Just shy of 600,000 containers deposited in Albury under Return and Earn scheme

RETURNED: Howlong's Peter Keen is one of many residents in the region to use the collection point at the Norris Park IGA, which has seen just shy of 200,000 containers deposited. Picture: MARK JESSER
RETURNED: Howlong's Peter Keen is one of many residents in the region to use the collection point at the Norris Park IGA, which has seen just shy of 200,000 containers deposited. Picture: MARK JESSER

ALBURY residents have adopted a can-do attitude to the NSW Government's container deposit scheme since it was launched in December.
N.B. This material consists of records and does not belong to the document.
Plasma cell, Kidney
Mus musculus, CellMarker 2.0

Cell Ontology: CL:0000786
Papers: Representation and relative abundance of cell-type selective markers in whole-kidney RNA-Seq data. Kidney international 2019 (PMID 30826016) | Single-Cell RNA Sequencing Reveals the Immunological Profiles of Renal Allograft Rejection in Mice. Frontiers in immunology 2021 (PMID 34367152) | Evidence of islet CADM1-mediated immune cell interactions during human type 1 diabetes. JCI insight 2022 (PMID 35133983)
Tissue: Kidney
Condition: normal

Marker genes (14):
- Cd93 (CD93 antigen): experiment (PMID 30826016)
- Cd27 (CD27 antigen): experiment (PMID 30826016)
- Ighg2c (immunoglobulin heavy constant gamma 2C): experiment (PMID 35133983)
- Prdm1 (PR domain containing 1, with ZNF domain): experiment (PMID 30826016)
- Cd38 (CD38 antigen): experiment (PMID 30826016)
- Jchain (immunoglobulin joining chain): reported as Igj; experiment (PMID 35133983)
- Ighg2b (immunoglobulin heavy constant gamma 2B): experiment (PMID 35133983)
- Igha (immunoglobulin heavy constant alpha): experiment (PMID 35133983)
- Irf4 (interferon regulatory factor 4): experiment (PMID 30826016)
- Iglv1 (immunoglobulin lambda variable 1): experiment (PMID 34367152)
- Igkc (immunoglobulin kappa constant): experiment (PMID 35133983)
- Iglc1 (immunoglobulin lambda constant 1): experiment (PMID 34367152)
- Iglc2 (immunoglobulin lambda constant 2): experiment (PMID 35133983)
- Sdc1 (syndecan 1): experiment (PMID 30826016)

The two deposit sites, at IGA supermarkets in Springdale Heights and Norris Park, are so popular that they have become the 12th most used in the state. 

That revelation is hardly a surprise to Norris Park IGA proprietor Gary Evans, who said the reverse vending machine at his store had been wildly successful.

Since the scheme was launched a total of 582,586 containers have been deposited in Albury.

“It's been fantastic, the customers have been really great, and the place has been kept clean,” Mr Evans said.

“Cleanaway have been great, the cans are collected from the machine twice a day and they’ve also provided a skip, which is collected daily as well.

“There's really been no issues for us in terms of outgoing costs, we just make sure we give it power.” 

More than 33,000 containers were deposited in Albury on New Year's Day alone.

Mr Evans said people he had spoken to people using the machine who had gone to great lengths to collect cans and containers.

“You hear some great stories, people who have pulled over on the side of the road and picked up something like 200 cans, just so they can bring them in,” he said.

“If people are going to do that, it might start adding up in terms of the environment.” 

Despite warnings of fines for Victorian residents taking advantage of the scheme, Mr Evans said he had seen plenty of people crossing the Border to deposit containers.

With the popularity of the scheme continuing to grow, he said it would be difficult to police who used the machines.

By and large though, Mr Evans said he was optimistic about the future of the scheme.

“Bob (Matthews), really led the way, we’ve learned from his experience and made sure we’ve had a pretty good overall experience,” he said.

“We’d love for a few more people to come in and spend money in the store, and we do get plenty who bring in 10 cans or so and take a dollar off their newspaper.

“Some people are making two to three hundred dollars a day from it, which is pretty incredible.”